Exercise directions:
Transcribe verbatim every line from the line containing "subunit [K02345; EC 2.7.7.7]" to the end of the entries, including both endpoints. Output nothing beyond those lines.

Dataset items:
# Homologous recombination - Enterobacter sp. 638
KEGG pathway ent03440
Organism: Enterobacter sp. 638 (Prokaryotes > Bacteria > Enterobacteria > Enterobacter)
Class: Genetic Information Processing > Replication and repair

Genes:
* Ent638_3310: exonuclease RecJ [K07462; EC 3.1.-.-]
* Ent638_0262: single-strand binding protein [K03111]
* Ent638_0774: hypothetical protein [K03111]
* Ent638_0003: DNA replication and repair protein RecF [K03629]
* Ent638_3052: DNA replication and repair protein RecO [K03584]
* Ent638_0952: DNA replication and repair protein RecR [K06187]
* Ent638_3174: RecA protein [K03553]
* Ent638_4102: DNA polymerase I [K02335; EC 2.7.7.7]
* Ent638_2430: Holliday junction DNA helicase subunit RuvA [K03550]
* Ent638_2429: Holliday junction DNA helicase subunit RuvB [K03551; EC 5.6.2.4]
* Ent638_2431: Holliday junction endonuclease RuvC [K01159; EC 3.1.21.10]
* Ent638_0087: ATP-dependent DNA helicase RecG [K03655; EC 5.6.2.4]
* Ent638_3263: exodeoxyribonuclease V, beta subunit [K03582; EC 3.1.11.5]
* Ent638_3265: exodeoxyribonuclease V, gamma subunit [K03583; EC 3.1.11.5]
* Ent638_3262: DNA helicase/exodeoxyribonuclease V, alpha subunit [K03581; EC 3.1.11.5]
* Ent638_0722: DNA polymerase III, alpha subunit [K02337; EC 2.7.7.7]
* Ent638_0002: DNA polymerase III, beta subunit [K02338; EC 2.7.7.7]
* Ent638_0950: DNA polymerase III, tau subunit / DNA polymerase III, gamma subunit [K02343; EC 2.7.7.7]
* Ent638_1174: DNA polymerase III, delta subunit [K02340; EC 2.7.7.7]
* Ent638_1614: DNA polymerase III, delta prime subunit [K02341; EC 2.7.7.7]
* Ent638_0749: DNA polymerase III, epsilon subunit [K02342; EC 2.7.7.7]
* Ent638_2413: DNA polymerase III, theta subunit [K02345; EC 2.7.7.7]
* Ent638_2258: putative inner membrane protein [K02345; EC 2.7.7.7]
* Ent638_3649: DNA polymerase III, chi subunit [K02339; EC 2.7.7.7]
* Ent638_0531: DNA polymerase III, psi subunit [K02344; EC 2.7.7.7]
* Ent638_4038: replication restart DNA helicase PriA [K04066; EC 5.6.2.4]
* Ent638_0372: restart primosome assembly protein PriB [K02686]
* Ent638_0947: restart primosome assembly protein PriC [K04067]
* Ent638_0517: primosomal protein I [K02317]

Task response:
* Ent638_2413: DNA polymerase III, theta subunit [K02345; EC 2.7.7.7]
* Ent638_2258: putative inner membrane protein [K02345; EC 2.7.7.7]
* Ent638_3649: DNA polymerase III, chi subunit [K02339; EC 2.7.7.7]
* Ent638_0531: DNA polymerase III, psi subunit [K02344; EC 2.7.7.7]
* Ent638_4038: replication restart DNA helicase PriA [K04066; EC 5.6.2.4]
* Ent638_0372: restart primosome assembly protein PriB [K02686]
* Ent638_0947: restart primosome assembly protein PriC [K04067]
* Ent638_0517: primosomal protein I [K02317]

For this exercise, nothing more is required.